3. To further increase the receptive field, we apply a 3D max pooling layer (kernel size: 2) followed by another Batch Normalization layer, reducing the tensor size to [16, 64, 9, 9, 9].
4. To detect high-level (abstract) representations of the trimmed-ligand/protein complex, we next apply another three Conv–ReLU pairs, successively reducing the tensor size to [16, 64, 7, 7, 7], [16, 64, 5, 5, 5], and [16, 64, 3, 3, 3].
5. To aggregate the 3D spatial information, we next apply global average pooling, reducing the tensor to [16, 64, 1, 1, 1], followed by flattening, producing a tensor of size [16, 64].
6. To project each example into a 512-dimensional embedding space (i.e., the latent representation of the optimal fragment fingerprint), we next apply a dropout layer (rate: 0.5) to prevent overfitting, a fully connected layer to map the [16, 64] tensor to [16, 512], and a ReLU activation layer.

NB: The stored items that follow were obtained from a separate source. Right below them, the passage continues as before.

Organism: Homo sapiens

Regulation collected from pathway and interaction resources:
1. AR (Androgen receptor) regulates transcription of [this gene product] [HTRIdb; PMID 20610535]
2. Binding partners, no direction known: ABT1 [HuRI, IntAct; PMID 25416956, 32296183]; AKAP17A [HuRI, IntAct; PMID 25416956, 31515488, 32296183]; ARHGEF3 [HuRI, IntAct; PMID 25416956, 29892012, 32296183]; ATP5PO [HuRI, IntAct; PMID 25416956, 32296183]; BEX2 [HuRI, IntAct; PMID 25416956, 32296183]; BYSL [HuRI, InnateDB, IntAct; PMID 25416956, 32296183]; CCDC85B [HPRD, SPIKE; PMID 16189514]; CDC73 [HINT, HuRI, IntAct; PMID 25910212, 21900206, 25416956, 32296183]; CDCA7L [HuRI, IntAct; PMID 25416956, 29892012, 32296183]; COIL [HPRD, SPIKE; PMID 16713569, 17145710]; DDX6 [HuRI, IntAct; PMID 25416956, 32296183]; ELOA2 [HPRD, SPIKE; PMID 16189514, 17145710]; EMD [HINT, IntAct; PMID 25910212, 25416956]; ENKD1 [HINT, HPRD, IntAct; PMID 36949045, 16189514, 25416956]; FAM133A [HuRI, IntAct; PMID 25416956, 32296183]; FAM161A [HuRI, IntAct; PMID 25416956, 32296183]; GCC1 [HuRI, IntAct; PMID 25416956, 32296183]; HMGB4 [HuRI, IntAct; PMID 25416956, 32296183]; HSPD1 [HINT, IntAct; PMID 26871637, 25416956]; KANK2 [HuRI, IntAct; PMID 25416956, 32296183]; KANSL1 [HPRD, IntAct, SPIKE; PMID 16189514, 25416956]; KAT7 [HPRD, SPIKE; PMID 16189514, 17145710]; LAMTOR5 [HuRI, IntAct; PMID 25416956, 32296183]; LENG1 [HuRI, IntAct; PMID 25416956, 31515488, 32296183]; MCM10 [HPRD, SPIKE; PMID 16189514]; METTL17 [HINT, IntAct; PMID 26871637, 25416956, 29892012]; MFAP1 [HuRI, IntAct; PMID 25416956, 32296183]; MMTAG2 [HuRI, IntAct; PMID 19060904, 32296183]; NKAPD1 [HuRI, IntAct; PMID 25416956, 32296183]; NRIP1 [HINT, HPRD, IntAct, SPIKE; PMID 35914814, 16189514, 19060904, 17145710]
3. Binding partners, no direction known: PIMREG [HINT, IntAct; PMID 26871637, 25416956]; PRPF31 [HINT, HuRI, IntAct; PMID 25910212, 25416956, 32296183]; PSMA1 [HuRI, IntAct; PMID 25416956, 32296183]; RBM10 [HINT, HuRI, IntAct; PMID 26871637, 32296183]; RBM10 [HINT, HuRI, IntAct; PMID 26871637, 32296183]; RCOR3 [HPRD, SPIKE; PMID 16189514]; SMARCE1 [HuRI, IntAct; PMID 25416956, 32296183]; SYTL5 [HuRI, IntAct; PMID 25416956, 31515488]; TRIM29 [HPRD, IntAct, SPIKE; PMID 16189514, 25416956, 31515488, 17145710]; TSFM [HINT, HuRI, IntAct; PMID 25910212, 32296183]; TSGA10IP [HuRI, IntAct; PMID 25416956, 31515488, 32296183]; TXLNB [HuRI, IntAct; PMID 25416956, 31515488, 32296183]; UTP14A [HPRD, SPIKE; PMID 16189514, 17145710]; UTP25 [HuRI, IntAct; PMID 25416956, 29892012, 31515488, 32296183]; YJU2 [HuRI, IntAct; PMID 25416956, 32296183]; ZBTB16 [HPRD, HuRI, IntAct, SPIKE; PMID 16189514, 32296183]; ZBTB24 [HuRI, IntAct; PMID 25416956, 32296183]; ZGPAT [HINT, HuRI, IntAct; PMID 26871637, 25416956, 31515488, 32296183]; ZNF227 [HuRI, IntAct; PMID 25416956, 31515488, 32296183]; ZNF239 [HuRI, IntAct; PMID 25416956, 32296183]; ZNF264 [HuRI, IntAct; PMID 32296183]; ZNF266 [HuRI, IntAct; PMID 25416956, 32296183]; ZNF329 [HuRI, IntAct; PMID 25416956, 31515488, 32296183]; ZNF366 [HuRI, IntAct; PMID 25416956, 29892012, 31515488, 32296183]; ZNF408 [HPRD, HuRI, IntAct, SPIKE; PMID 16189514, 19060904, 25416956, 32296183, 17145710]; ZNF417 [HuRI, IntAct; PMID 25416956, 32296183]; ZNF426 [HPRD, SPIKE; PMID 16189514, 17145710]; ZNF490 [HuRI, IntAct; PMID 25416956, 31515488, 32296183]; ZNF587 [HuRI, IntAct; PMID 25416956, 32296183]

Intercellular roles and location: intracellular

Target: CEP70
Identifier: Q8NHQ1
Protein name: Centrosomal protein of 70 kDa
Pathway figure: A prospective evaluation of serum kynurenine metabolites and risk of pancreatic cancer
Paper: A prospective evaluation of serum kynurenine metabolites and risk of pancreatic cancer. Joyce Y. Huang, et al. PLoS One. 2018;13(5):e0196465. PMC5937773, F1

Caption: . The schematic metabolic pathway of tryptophan and kyurenine.
Organism: Homo sapiens

Receptors in cell-cell communication lists:
- LRP6 (Low-density lipoprotein receptor-related protein 6): listed by Baccin 2019 (via LIANA), CellCall (via LIANA), CellPhoneDB v5, CellTalkDB, Cellinker (via LIANA), ConnectomeDB2025, EMBRACE (via LIANA), LIANA consensus, LRdb, NicheNet v1, NicheNet v2, OmniPath ligrecextra, Ramilowski 2015, connectomeDB2020, iTALK; Signaling by WNT; ligand-receptor; secreted ligand; literature supported; PMID 30035713, 11357136, 11742004, 12527209, 33961781, 29925589, 21944579
- KREMEN2 (Kremen protein 2): listed by Baccin 2019 (via LIANA), CellTalkDB, Cellinker (via LIANA), ConnectomeDB2025, EMBRACE (via LIANA), LIANA consensus, LRdb, NicheNet v2, OmniPath ligrecextra, Ramilowski 2015, connectomeDB2020, iTALK; secreted ligand; inferred from the human pair; literature supported; PMID 12527209
- KREMEN1 (Kremen protein 1): listed by Cellinker (via LIANA), ConnectomeDB2025, LIANA consensus, NicheNet v2, connectomeDB2020; secreted ligand; inferred from the human pair; PMID 23484855
- LRP5 (Low-density lipoprotein receptor-related protein 5): listed by CellCall (via LIANA), LIANA consensus, NicheNet v2, connectomeDB2020; secreted ligand; PMID 22589387
- KREMEN2+LRP6: listed by CellPhoneDB v5; Signaling by WNT inhibition; ligand-receptor; inhibitory; PMID 12527209
- WNT1 (Proto-oncogene Wnt-1): listed by OmniPath ligrecextra; inhibition
- WNT10A (Protein Wnt-10a): listed by OmniPath ligrecextra; inhibition
- WNT10B (Protein Wnt-10b): listed by OmniPath ligrecextra; inhibition
- WNT16 (Protein Wnt-16): listed by OmniPath ligrecextra; inhibition
- WNT2 (Protein Wnt-2): listed by OmniPath ligrecextra; inhibition
- WNT2B (Protein Wnt-2b): listed by OmniPath ligrecextra; inhibition
- WNT3 (Proto-oncogene Wnt-3): listed by OmniPath ligrecextra; inhibition
- WNT3A (Protein Wnt-3a): listed by OmniPath ligrecextra; inhibition
- WNT4 (Protein Wnt-4): listed by OmniPath ligrecextra; inhibition
- WNT6 (Protein Wnt-6): listed by OmniPath ligrecextra; inhibition
- WNT7A (Protein Wnt-7a): listed by OmniPath ligrecextra; inhibition
- WNT7B (Protein Wnt-7b): listed by OmniPath ligrecextra; inhibition
- WNT8A (Protein Wnt-8a): listed by OmniPath ligrecextra; inhibition
- WNT8B (Protein Wnt-8b): listed by OmniPath ligrecextra; inhibition
- WNT9A (Protein Wnt-9a): listed by OmniPath ligrecextra; inhibition
- WNT9B (Protein Wnt-9b): listed by OmniPath ligrecextra; inhibition

Ligand: DKK2
Protein name: Dickkopf-related protein 2
Exoc1 (MGI:MGI:2445020)
GO-CAM causal activity model. Organism: Mus musculus.

Annotated activities:
- Exoc1 acts causally upstream of or within embryo implantation [mutant phenotype: PMID 26346620]
# yhfI to yhfK operon

Organism: Bacillus subtilis 168
Source: SubtiWiki

Genes in order:
1. yhfI (BSU_10240): phosphodiesterase
2. lplJ (BSU_10250): Lipoate:protein ligase
3. yhfK (BSU_10260): ene reductase
# C1x-C2x:*-*:C1z+C2y-C8y+C2y; C1z-C8y:C1a-*:C1x+C2y+N1y-C2x+C8y+N4y; C2x-C1x:*-*:C2y+C2y-C2y+C8y; C2y-C1y:*-*:C1b+C1z+C2y-C1b+C1z+C2y
KEGG reaction class RC02049 (atom-type changes at the reaction centre, the different atoms and the matched atoms)

Substrate-product pairs
* Cobalt-precorrin 4 / Cobalt-precorrin 5A

Reactions
* Cobalt-precorrin 4 + S-Adenosyl-L-methionine <=> Cobalt-precorrin 5A + S-Adenosyl-L-homocysteine (R05810)

Pathways
* Porphyrin metabolism (rn00860)
* Metabolic pathways (rn01100)
* Biosynthesis of cofactors (rn01240)

Orthologs
* precorrin-4/cobalt-precorrin-4 C11-methyltransferase [EC:2.1.1.133 2.1.1.271] (K05936)
Curated chemical-gene interactions, Comparative Toxicogenomics Database
Organism: Mus musculus

The compound results in increased phosphorylation of protein:
- Mapk1, Mapk3, Mapk8, Mapk9 (PMID 15772366)

The compound results in increased activity of protein:
- Casp3, Casp9 (PMID 14502240)

Interactions in context:
- the compound inhibits the reaction [Thapsigargin affects the localization of AGO3 mRNA] (PMID 29576526)
- the compound inhibits the reaction [Thapsigargin affects the localization of BRCA1 mRNA] (PMID 29576526)
- the compound inhibits the reaction [Thapsigargin affects the localization of CREB1 mRNA] (PMID 29576526)
- 4-amino-5-(4-methylphenyl)-7-(tert-butyl)pyrazolo(3,4-d)pyrimidine inhibits the reaction [the compound results in increased phosphorylation of MAPK1 protein] (PMID 15772366)
- 4-amino-5-(4-methylphenyl)-7-(tert-butyl)pyrazolo(3,4-d)pyrimidine inhibits the reaction [the compound results in increased phosphorylation of MAPK3 protein] (PMID 15772366)
- 4-amino-5-(4-methylphenyl)-7-(tert-butyl)pyrazolo(3,4-d)pyrimidine inhibits the reaction [the compound results in increased phosphorylation of MAPK8 protein] (PMID 15772366)
- 4-amino-5-(4-methylphenyl)-7-(tert-butyl)pyrazolo(3,4-d)pyrimidine inhibits the reaction [the compound results in increased phosphorylation of MAPK9 protein] (PMID 15772366)
- the compound inhibits the reaction [Thapsigargin affects the localization of RICTOR mRNA] (PMID 29576526)
- the compound affects the reaction [TARDBP protein binds to TIA1 protein] (PMID 19765185)
- the compound affects the reaction [TARDBP protein binds to TIAL1 protein] (PMID 19765185)
- the compound inhibits the reaction [Thapsigargin affects the localization of XIAP mRNA] (PMID 29576526)

Effects on cell and tissue processes:
- the compound results in increased apoptotic process, in Osteoclasts (PMID 14502240)
- the compound inhibits the reaction [1-Methyl-4-phenylpyridinium results in increased cell death], in Embryonic Structures, Mesencephalon, Neurons, Hybridomas (PMID 10486196)
- the compound inhibits the reaction [INS protein results in increased establishment of protein localization to plasma membrane], in 3T3-L1 Cells (PMID 30591588)
- the compound inhibits the reaction [[INS protein results in increased establishment of protein localization to plasma membrane] which affects the localization of SLC2A4 protein], in 3T3-L1 Cells (PMID 30591588)
- the compound inhibits the reaction [Vitamin A results in increased positive regulation of retinoic acid receptor signaling pathway], in Embryo, Mammalian, Fibroblasts, Cell Line (PMID 26820057)
- the compound results in decreased retinoic acid receptor signaling pathway, in Embryo, Mammalian, Mesoderm, Multipotent Stem Cells (PMID 31652400)
- the compound results in decreased smoothened signaling pathway, in 3T3 Cells (PMID 31652400)
- the compound inhibits the reaction [Thapsigargin affects stress granule assembly], in NIH 3T3 Cells (PMID 29576526)
- the compound inhibits the reaction [[Thapsigargin affects the localization of AGO3 mRNA] which affects stress granule assembly], in NIH 3T3 Cells (PMID 29576526)
- the compound inhibits the reaction [[Thapsigargin affects the localization of BRCA1 mRNA] which affects stress granule assembly], in NIH 3T3 Cells (PMID 29576526)
- the compound inhibits the reaction [[Thapsigargin affects the localization of CREB1 mRNA] which affects stress granule assembly], in NIH 3T3 Cells (PMID 29576526)
- the compound inhibits the reaction [[Thapsigargin affects the localization of RICTOR mRNA] which affects stress granule assembly], in NIH 3T3 Cells (PMID 29576526)
- the compound inhibits the reaction [[Thapsigargin affects the localization of XIAP mRNA] which affects stress granule assembly], in NIH 3T3 Cells (PMID 29576526)

Compound: Emetine (MeSH D004640)
One subsystem of iHN637, a genome-scale metabolic model of Clostridium ljungdahlii DSM 13528: 4 reactions and 1 gene.

reaction | equation | compartment | EC | gene rule | PMID
Cytidine kinase (GTP) | Cytidine + GTP => CMP + GDP + H+ | cytosol | 2.7.1.48, 2.7.1.213 | CLJU_RS01390 | -
Uridine kinase (GTP:Uridine) | GTP + Uridine => GDP + H+ + UMP | cytosol | 2.7.1.48 | CLJU_RS01390 | -
Uridine kinase (ITP:Uridine) | ITP + Uridine => H+ + IDP + UMP | cytosol | 2.7.1.48 | CLJU_RS01390 | -
Uridine kinase  ATPUridine | ATP + Uridine => ADP + H+ + UMP | cytosol | 2.7.1.48, 2.7.1.213 | CLJU_RS01390 | -

Subsystem: Nucleotide Salvage Pathway
Schematic representation of the regulatory pathways affecting gene expression during mouse spermatogenesis
Molecular biological features of male germ cell differentiation. HIROMITSU TANAKA, et al. Reprod Med Biol. 2007 Mar;6(1):1-9. PMC5906968, F1

Schematic representation of the regulatory pathways affecting gene expression during mouse spermatogenesis. Spermatids are connected by intercellular bridges. The pathway of transcriptional control by CREM‐τ is shown in green. RNA‐binding proteins or poly(A)‐RNA polymerases modify the translation of transcribed mRNAs, which are then transferred to the cytoplasm along microtubules by the kinesin KIF17b (red). Some mRNAs are transferred to another cell through the intercellular bridge (blue). The timing of translation is regulated by RNA‐binding proteins (yellow). Circles indicate proteins, T.C. indicates the transcriptional complex, and the boxed Y and H indicate Y‐ and H‐elements on the mRNA, respectively. Bars indicate microtubule networks, and arrows show the direction of movement of protein and protein‐mRNA complexes. Doublet boxes and circles indicate cell membranes and nuclear membranes, respectively.

Text mining of the figure suggests these Homo sapiens genes: AKAP4, PRM1, AR
Pathway figure: The major neuroendocrine and autonomic pathways that regulate secondary immune organs are illustrated
Paper: Sympathetic Nerve Hyperactivity in the Spleen: Causal for Nonpathogenic-Driven Chronic Immune-Mediated Inflammatory Diseases (IMIDs)?. Denise L. Bellinger, et al. Int J Mol Sci. 2018 Apr;19(4):1188. PMC5979464, F1
Text mining of the figure suggests these Homo sapiens genes: CRH, CORT, GALT

Caption: The major neuroendocrine and autonomic pathways that regulate secondary immune organs are illustrated. They include two neuroendocrine pathways, (1) the hypothalamic–pituitary–adrenal axis (HPA) and (2) the sympatho-adrenal medullary (SAM) axis, and two “hardwired” autonomic circuits, (3) the sympathetic nervous system (SNS) and (4) the parasympathetic nervous system (PaSNS). (1) The HPA axis is a feedback system whereby corticotropin-releasing hormone (CRH) is released from neurons in the hypothalamus that project their axons into the anterior pituitary. The release of CRH stimulates the secretion of adrenocorticotropic hormone (ACTH) into the circulation. ACTH stimulates the release of corticosterone (CORT) into the bloodstream. Circulating CORT has systemic effects including effects on secondary immune organs or tissues (Spleen, lymph nodes and gut-associated lymphoid tissue (GALT) are shown in the illustration). (2) In the SAM axis, preganglionic sympathetic neurons secrete acetylcholine in the adrenal medulla, which stimulates the release of catecholamines, predominantly epinephrine (EPI) and, to a much lesser extent, norepinephrine (NE), into the circulation, such as the HPA axis. Circulating NE/EPI can potentiate the actions of sympathetic nerves acting at adrenergic receptors in immune organs. (3) The SNS circuit to the spleen and LNs is a two-neuron chain (green neurons), with preganglionic cholinergic sympathetic neurons innervating postganglionic neurons whose nerve terminals end in the spleen and lymph nodes. The major neurotransmitter of postganglionic neurons is norepinephrine (NE). In secondary lymphoid organs, such as LNs and spleen, NE binds to adrenergic receptors expressed on immune cells, vasculature and connective tissue cells. Ligand binding to adrenergic receptors regulates the cellular responses of the immune cells that express these receptors. The predominant adrenergic receptor subtype expressed on spleen cells is the β2-adrenergic receptor. (4) The PaSNS is also a two-neuron chain (yellow neurons) of efferent nerves that supply the viscera, in particular the gut. Preganglionic neurons reside in the brainstem (medulla) and exit the central nervous system (CNS) as cranial nerves that end upon postganglionic neurons, most often embedded in the visceral organs they supply. Depicted here is the parasympathetic supply to gut-associated lymphoid tissue (GALT). There is no definitive evidence that the PaSNS innervates the spleen, but the vagus nerve clearly can influence immune responses in the spleen—most likely via the migration of vagally influenced immune cells in the gut that migrate to the spleen. The up or down arrows shown next to these regulatory pathways indicate the most common direction of change in the activity of that pathway in most of the prevalent immune-mediated inflammatory diseases, including rheumatoid arthritis.
Drug: Chlorphenethazine hydrochloride
KEGG drug D07683
Also called: Marophen (TN)

[Properties]
- Formula: C16H17ClN2S. HCl
- Exact mass: 340.0568
- Mol weight: 341.30

[Efficacy]
- Anti-emetic, Muscle relaxant, Neuroleptic, Tranquilizer

[Cross-references]
- CAS: 22632-00-4
- PubChem: 51091984
- LigandBox: D07683
Basal transcription factors
KEGG reference pathway map03022
Class: Genetic Information Processing > Transcription

[Orthologs on the map]
- cyclin-dependent kinase 7 (CDK7, K02202) [EC 2.7.11.22, 2.7.11.23]: human CDK7; budding yeast KIN28
- transcription initiation factor TFIID TATA-box-binding protein (TBP, tbp, K03120): human TBPL2, TBP, TBPL1; budding yeast SPT15
- transcription initiation factor TFII-I (TFII-I, GTF2I, K03121): human GTF2I, GTF2IRD1
- transcription initiation factor TFIIA large subunit (TFIIA1, GTF2A1, K03122): human GTF2A1L, GTF2A1; budding yeast TOA1
- transcription initiation factor TFIIA small subunit (TFIIA2, GTF2A2, K03123): human GTF2A2; budding yeast TOA2
- transcription initiation factor TFIIB (TFIIB, GTF2B, K03124): human GTF2B; budding yeast SUA7
- transcription initiation factor TFIID subunit 1 (TAF1, K03125) [EC 2.3.1.48, 2.7.11.1]: human TAF1L, TAF1
- transcription initiation factor TFIID subunit 12 (TAF12, K03126): human TAF12; budding yeast TAF12
- transcription initiation factor TFIID subunit 13 (TAF13, K03127): human TAF13; budding yeast TAF13
- transcription initiation factor TFIID subunit 2 (TAF2, K03128): human TAF2; budding yeast TAF2
- transcription initiation factor TFIID subunit 4 (TAF4, K03129): human TAF4, TAF4B
- transcription initiation factor TFIID subunit 5 (TAF5, K03130): human TAF5L, TAF5; budding yeast TAF5
- transcription initiation factor TFIID subunit 6 (TAF6, K03131): human TAF6L, TAF6; budding yeast TAF6
- transcription initiation factor TFIID subunit 7 (TAF7, K03132): human TAF7L, TAF7; budding yeast TAF7
- transcription initiation factor TFIID subunit 9B (TAF9B, TAF9, K03133): human TAF9B; budding yeast TAF9
- transcription initiation factor TFIID subunit 10 (TAF10, K03134): human TAF10; budding yeast TAF10
- transcription initiation factor TFIID subunit 11 (TAF11, K03135): human TAF11; budding yeast TAF11
- transcription initiation factor TFIIE subunit alpha (TFIIE1, GTF2E1, K03136): human GTF2E1; budding yeast TFA1
- transcription initiation factor TFIIE subunit beta (TFIIE2, GTF2E2, K03137): human GTF2E2; budding yeast TFA2
- transcription initiation factor TFIIF subunit alpha (TFIIF1, GTF2F1, K03138): human GTF2F1; budding yeast TFG1
- transcription initiation factor TFIIF subunit beta (TFIIF2, GTF2F2, K03139) [EC 5.6.2.-]: human GTF2F2; budding yeast TFG2
- transcription initiation factor TFIID/TFIIF subunit (TAF14, K03140): budding yeast TAF14
- transcription initiation factor TFIIH subunit 1 (TFIIH1, GTF2H1, K03141): human GTF2H1; budding yeast TFB1
- transcription initiation factor TFIIH subunit 2 (TFIIH2, GTF2H2, K03142): human GTF2H2, GTF2H2C, GTF2H2C_2; budding yeast SSL1
- transcription initiation factor TFIIH subunit 3 (TFIIH3, GTF2H3, K03143): human GTF2H3; budding yeast TFB4
- transcription initiation factor TFIIH subunit 4 (TFIIH4, GTF2H4, K03144): human GTF2H4; budding yeast TFB2
- cyclin H (CCNH, K06634): human CCNH; budding yeast CCL1
- CDK-activating kinase assembly factor MAT1 (MNAT1, K10842): human MNAT1; budding yeast TFB3
- DNA excision repair protein ERCC-3 (ERCC3, XPB, K10843) [EC 5.6.2.4]: human ERCC3; budding yeast SSL2
- DNA excision repair protein ERCC-2 (ERCC2, XPD, K10844) [EC 5.6.2.3]: human ERCC2; budding yeast RAD3
- TFIIH basal transcription factor complex TTD-A subunit (TTDA, GTF2H5, K10845): human GTF2H5; budding yeast TFB5
- transcription initiation factor TFIID subunit 9 (TAF9, K14535): human TAF9
- transcription initiation factor TFIID subunit 8 (TAF8, K14649): human TAF8; budding yeast TAF8
- transcription initiation factor TFIID subunit 3 (TAF3, K14650): human TAF3; budding yeast TAF3
- transcription initiation factor TFIID subunit 15 (TAF15, NPL3, K14651): human TAF15; budding yeast NPL3
- transcription initiation factor TFIID subunit 1, fungi type (TAF1, K23358) [EC 2.3.1.48]: budding yeast TAF1

[Related pathways]
- RNA polymerase (map03020)
- Nucleotide excision repair (map03420)

[Cross-references]
- GO: 0005668 0005669 0005672 0005673 0005674 0005675

[References]
- Thomas MC and Chiang CM. The general transcription machinery and general cofactors. Crit Rev Biochem Mol Biol 41:105-78 (2006) doi:10.1080/10409230600648736
- Martinez E. Multi-protein complexes in eukaryotic gene transcription. Plant Mol Biol 50:925-47 (2002) doi:10.1023/A:1021258713850
- Cler E et al. Recent advances in understanding the structure and function of general transcription factor TFIID. Cell Mol Life Sci 66:2123-34 (2009) doi:10.1007/s00018-009-0009-3
- Malik S and Roeder RG. Transcriptional regulation through Mediator-like coactivators in yeast and metazoan cells. Trends Biochem Sci 25:277-283 (2000) doi:10.1016/S0968-0004(00)01596-6
- PubMed ids linked to this entry: 10838567, 12516863, 16858867, 19308322
Reaction: a reduced two electron carrier + all-trans-adonixanthin + O2 = all-trans-(3S,3'S)-astaxanthin + Acceptor + H2O
Not balanced or not checked.

The same reaction in each source database:
- ModelSEED: O2 + Adonixanthin + Donor-H2 = H2O + 2 H+ + Acceptor + 3,3'-dihydroxy-4,4'-diketo-beta,beta-carotene

Names: RXN-8190.c
EC numbers: 1.14.99.-
Source identifiers: ModelSEED rxn24674
MetaNetX MNXR177108
The regulatory role of the uncharacterized TF YiaJ is involved in the utilization of l-ascorbate in E. coli K-12 MG1655
Systematic discovery of uncharacterized transcription factors in Escherichia coli K-12 MG1655. Ye Gao, et al. Nucleic Acids Res. 2018 Nov 16;46(20):10682-10696. PMC6237786, F4

The regulatory role of the uncharacterized TF YiaJ is involved in the utilization of l-ascorbate in E. coli K-12 MG1655. (A) YiaJ binding sites at the promoter region between yiaJ and the yiaKLMNO-lyxK-sgbH-sgbU-sgbE operon. (B) Expression changes for genes in the yiaJ deletion strain in the yiaKLMNO-lyxK-sgbH-sgbU-sgbE operon compared to the wild type strain. (C) The proposed function of YiaJ is to repress the ascorbate utilization pathway, therefore regulating the level of d-xylulose-5-P that feeds into the pentose phosphate pathway. (D) Growth curve of wild type and yiaJ deletion strains at ascorbate as the carbon source under anaerobic and microaerobic conditions, respectively.

Automatic matches of the figure's words to Homo sapiens gene names (unchecked): PTS
Relations of Homo sapiens choline phosphate(1-) in Recon X, through Pathway Commons
These relations were computed from reaction records, so a cited paper may support only one of the underlying steps.

choline phosphate(1-) is produced from N,N-dimethylethanolamine phosphate [PMID 2403362]; S-adenosyl-L-methionine [PMID 2403362]; choline; sphingomyelin d18:1(1+) [PMID 10823942]; sphingosine-1-phosphocholine [PMID 9972865, 12069827].
choline phosphate(1-) is used to produce CDP-choline; N,N-dimethylethanolamine phosphate [PMID 2403362]; S-adenosyl-L-methionine [PMID 2403362]; choline [PMID 15175005].
choline phosphate(1-) reacts with CTP(4-); S-adenosyl-L-homocysteine [PMID 2403362].
Caption: Model for the regulation of BCFA synthesis in response to different temperatures in S. piezotolerans WP3. The substrates for BCFA synthesis can be generated via the degradation pathway from BCAA or from intermediates of the biosynthesis of these BCAA. The increment of BCFA synthesis at low temperature (4°C) in WP3 is achieved by induction of the BCAA ABC transporter gene cluster, which increases substantially the cell contents of BCAA for BCFA synthesis. BCAT, branched-chain amino acid transaminase; BKD, branched-chain α-keto acid dehydrogenase; PlsB, glycerol-3-phosphate acyltransferase; PlsC, 1-acyl-sn-glycerol-3-phosphate acyltransferase.
Paper: Role and Regulation of Fatty Acid Biosynthesis in the Response of Shewanella piezotolerans WP3 to Different Temperatures and Pressures . Feng Wang, et al. J Bacteriol. 2009 Apr;191(8):2574-2584. PMC2668426, F6
Pathway figure: Model for the regulation of BCFA synthesis in response to different temperatures in S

7. Finally, to project the [16, 512] latent-space representation into RDKfingerprint space, we again apply a dropout layer (rate: 0.5) followed by a fully connected layer to map the representation to [16, 2048]. Finally, a sigmoid activation layer ensures the output values fall between 0 and 1, as appropriate for binary fingerprint prediction.
The loss function used during training was calculated as the aggregated cosine distance (1 – cosine similarity) between the DeepFrag-predicted RDKfingerprints (continuous vectors) and the ground-truth RDKfingerprints of the corresponding known fragments (binary vectors). To avoid overfitting and ensure the models learned to make rotation-invariant predictions, we randomly rotated the protein/trimmed-ligand tensors each training epoch. We trained the models on the examples in the training set for 60 epochs.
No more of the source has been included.